§ **Problem description**
Both the line with "Uroporphyrinogen I =>" and the line with "Fe2+ => Fe3+." in the records below must appear in the output, along with every line between them, exactly and with nothing added.

[Extracted data entries]

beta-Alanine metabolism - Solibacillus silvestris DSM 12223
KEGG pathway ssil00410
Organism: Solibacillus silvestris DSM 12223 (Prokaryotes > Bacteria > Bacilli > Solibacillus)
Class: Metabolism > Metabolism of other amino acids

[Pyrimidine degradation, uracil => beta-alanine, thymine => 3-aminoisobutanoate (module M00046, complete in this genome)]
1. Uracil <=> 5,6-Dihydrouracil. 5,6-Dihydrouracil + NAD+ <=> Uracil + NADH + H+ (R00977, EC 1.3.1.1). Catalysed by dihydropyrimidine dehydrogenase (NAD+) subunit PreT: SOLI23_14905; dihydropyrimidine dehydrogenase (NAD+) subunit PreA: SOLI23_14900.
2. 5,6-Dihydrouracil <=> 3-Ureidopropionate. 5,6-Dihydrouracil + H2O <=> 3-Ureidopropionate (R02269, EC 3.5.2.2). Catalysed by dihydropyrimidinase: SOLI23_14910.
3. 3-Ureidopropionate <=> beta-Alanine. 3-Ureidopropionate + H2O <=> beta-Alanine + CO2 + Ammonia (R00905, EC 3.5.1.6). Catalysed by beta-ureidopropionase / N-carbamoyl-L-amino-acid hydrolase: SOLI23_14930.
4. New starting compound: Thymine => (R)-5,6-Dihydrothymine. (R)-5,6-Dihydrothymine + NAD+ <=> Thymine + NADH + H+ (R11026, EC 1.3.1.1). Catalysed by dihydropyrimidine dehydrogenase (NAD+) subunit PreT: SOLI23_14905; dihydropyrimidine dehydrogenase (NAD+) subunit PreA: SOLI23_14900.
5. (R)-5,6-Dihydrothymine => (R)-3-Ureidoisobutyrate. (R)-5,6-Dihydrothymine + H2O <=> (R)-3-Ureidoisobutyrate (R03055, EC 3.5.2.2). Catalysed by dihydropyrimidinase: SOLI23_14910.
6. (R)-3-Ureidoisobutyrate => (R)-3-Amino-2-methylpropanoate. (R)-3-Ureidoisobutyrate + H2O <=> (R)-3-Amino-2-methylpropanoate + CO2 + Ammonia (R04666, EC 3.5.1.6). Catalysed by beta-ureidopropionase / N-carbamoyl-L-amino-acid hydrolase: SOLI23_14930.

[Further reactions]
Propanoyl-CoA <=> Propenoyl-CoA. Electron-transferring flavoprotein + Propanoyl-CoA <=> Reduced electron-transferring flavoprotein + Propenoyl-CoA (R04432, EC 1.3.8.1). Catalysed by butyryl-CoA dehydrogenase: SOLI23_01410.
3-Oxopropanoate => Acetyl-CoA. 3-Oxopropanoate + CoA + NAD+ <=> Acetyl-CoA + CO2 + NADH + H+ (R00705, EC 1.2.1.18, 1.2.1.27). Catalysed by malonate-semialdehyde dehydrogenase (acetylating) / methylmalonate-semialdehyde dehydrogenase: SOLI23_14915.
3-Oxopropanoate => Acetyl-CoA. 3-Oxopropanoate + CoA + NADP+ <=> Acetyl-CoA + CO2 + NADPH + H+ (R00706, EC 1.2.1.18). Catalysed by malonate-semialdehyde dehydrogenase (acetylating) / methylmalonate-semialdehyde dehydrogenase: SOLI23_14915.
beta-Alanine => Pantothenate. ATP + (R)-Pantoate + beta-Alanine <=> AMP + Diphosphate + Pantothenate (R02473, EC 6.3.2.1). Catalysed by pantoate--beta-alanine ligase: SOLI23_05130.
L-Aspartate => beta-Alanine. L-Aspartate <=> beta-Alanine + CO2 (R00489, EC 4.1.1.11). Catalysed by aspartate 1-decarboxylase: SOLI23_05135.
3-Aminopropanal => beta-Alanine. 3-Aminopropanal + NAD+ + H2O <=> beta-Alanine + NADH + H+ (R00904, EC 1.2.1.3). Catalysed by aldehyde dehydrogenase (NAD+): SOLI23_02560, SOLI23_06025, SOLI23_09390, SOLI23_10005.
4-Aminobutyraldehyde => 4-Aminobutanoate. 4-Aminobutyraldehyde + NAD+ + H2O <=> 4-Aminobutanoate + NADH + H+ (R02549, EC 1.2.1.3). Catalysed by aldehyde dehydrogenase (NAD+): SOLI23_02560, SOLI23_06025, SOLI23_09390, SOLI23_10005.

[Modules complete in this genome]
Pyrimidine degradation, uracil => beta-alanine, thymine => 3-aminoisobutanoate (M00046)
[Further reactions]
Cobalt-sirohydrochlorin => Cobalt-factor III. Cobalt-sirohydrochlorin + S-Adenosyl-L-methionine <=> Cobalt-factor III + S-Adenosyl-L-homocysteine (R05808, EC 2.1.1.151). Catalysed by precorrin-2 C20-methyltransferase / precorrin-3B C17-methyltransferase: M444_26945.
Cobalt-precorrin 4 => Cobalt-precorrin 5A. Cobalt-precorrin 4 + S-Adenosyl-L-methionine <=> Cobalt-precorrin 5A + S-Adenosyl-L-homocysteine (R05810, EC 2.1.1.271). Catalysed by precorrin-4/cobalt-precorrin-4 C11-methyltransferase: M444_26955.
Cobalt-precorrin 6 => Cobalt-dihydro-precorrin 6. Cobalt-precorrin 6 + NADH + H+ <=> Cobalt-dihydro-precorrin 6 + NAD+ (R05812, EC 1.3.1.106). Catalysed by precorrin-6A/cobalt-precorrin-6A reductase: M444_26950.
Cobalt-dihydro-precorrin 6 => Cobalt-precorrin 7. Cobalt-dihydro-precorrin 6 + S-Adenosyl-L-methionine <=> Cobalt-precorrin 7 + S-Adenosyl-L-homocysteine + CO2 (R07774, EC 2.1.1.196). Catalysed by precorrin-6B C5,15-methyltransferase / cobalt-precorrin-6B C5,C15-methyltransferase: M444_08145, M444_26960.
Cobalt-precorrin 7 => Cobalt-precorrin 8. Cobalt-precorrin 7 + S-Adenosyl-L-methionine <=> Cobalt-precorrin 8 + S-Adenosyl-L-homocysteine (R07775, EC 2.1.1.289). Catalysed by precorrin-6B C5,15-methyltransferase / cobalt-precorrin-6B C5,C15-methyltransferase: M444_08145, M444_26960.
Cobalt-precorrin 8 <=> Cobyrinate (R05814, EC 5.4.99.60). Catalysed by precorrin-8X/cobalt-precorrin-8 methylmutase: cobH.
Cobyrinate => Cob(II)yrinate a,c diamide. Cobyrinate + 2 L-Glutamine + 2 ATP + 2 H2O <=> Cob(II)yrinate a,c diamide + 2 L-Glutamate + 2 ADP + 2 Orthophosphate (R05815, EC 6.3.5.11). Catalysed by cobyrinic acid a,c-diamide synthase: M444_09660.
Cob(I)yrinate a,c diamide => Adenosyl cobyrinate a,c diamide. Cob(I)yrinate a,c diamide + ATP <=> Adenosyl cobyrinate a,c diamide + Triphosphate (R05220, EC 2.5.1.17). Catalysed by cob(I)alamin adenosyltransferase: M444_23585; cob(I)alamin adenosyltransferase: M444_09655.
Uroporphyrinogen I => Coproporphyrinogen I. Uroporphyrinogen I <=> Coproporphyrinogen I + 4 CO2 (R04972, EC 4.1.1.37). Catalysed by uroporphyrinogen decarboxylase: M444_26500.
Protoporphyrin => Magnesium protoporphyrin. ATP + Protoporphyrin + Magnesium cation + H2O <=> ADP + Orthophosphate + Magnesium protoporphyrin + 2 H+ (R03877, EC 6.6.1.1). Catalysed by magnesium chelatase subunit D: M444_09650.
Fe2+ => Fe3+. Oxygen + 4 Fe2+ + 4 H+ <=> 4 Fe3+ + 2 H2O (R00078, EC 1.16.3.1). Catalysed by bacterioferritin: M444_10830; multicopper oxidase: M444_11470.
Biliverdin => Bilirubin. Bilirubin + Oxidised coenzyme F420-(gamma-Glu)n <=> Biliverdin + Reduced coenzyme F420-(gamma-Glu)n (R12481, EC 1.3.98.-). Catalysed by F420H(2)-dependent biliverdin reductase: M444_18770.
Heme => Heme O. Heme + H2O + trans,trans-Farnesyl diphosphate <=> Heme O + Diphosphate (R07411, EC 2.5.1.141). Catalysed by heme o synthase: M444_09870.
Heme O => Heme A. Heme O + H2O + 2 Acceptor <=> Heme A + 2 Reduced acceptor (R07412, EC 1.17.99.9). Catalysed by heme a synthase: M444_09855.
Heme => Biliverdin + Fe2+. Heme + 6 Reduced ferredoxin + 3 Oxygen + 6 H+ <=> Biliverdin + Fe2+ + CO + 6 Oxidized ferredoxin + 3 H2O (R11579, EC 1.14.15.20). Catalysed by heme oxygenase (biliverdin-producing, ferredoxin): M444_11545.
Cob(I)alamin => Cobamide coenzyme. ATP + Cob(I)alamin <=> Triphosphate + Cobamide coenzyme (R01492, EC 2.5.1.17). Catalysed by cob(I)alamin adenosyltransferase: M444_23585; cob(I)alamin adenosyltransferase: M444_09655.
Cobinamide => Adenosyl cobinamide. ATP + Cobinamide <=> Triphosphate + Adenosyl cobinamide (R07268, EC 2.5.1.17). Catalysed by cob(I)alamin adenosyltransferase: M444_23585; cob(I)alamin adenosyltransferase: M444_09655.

§ **Output for this exercise**
Uroporphyrinogen I => Coproporphyrinogen I. Uroporphyrinogen I <=> Coproporphyrinogen I + 4 CO2 (R04972, EC 4.1.1.37). Catalysed by uroporphyrinogen decarboxylase: M444_26500.
Protoporphyrin => Magnesium protoporphyrin. ATP + Protoporphyrin + Magnesium cation + H2O <=> ADP + Orthophosphate + Magnesium protoporphyrin + 2 H+ (R03877, EC 6.6.1.1). Catalysed by magnesium chelatase subunit D: M444_09650.
Fe2+ => Fe3+. Oxygen + 4 Fe2+ + 4 H+ <=> 4 Fe3+ + 2 H2O (R00078, EC 1.16.3.1). Catalysed by bacterioferritin: M444_10830; multicopper oxidase: M444_11470.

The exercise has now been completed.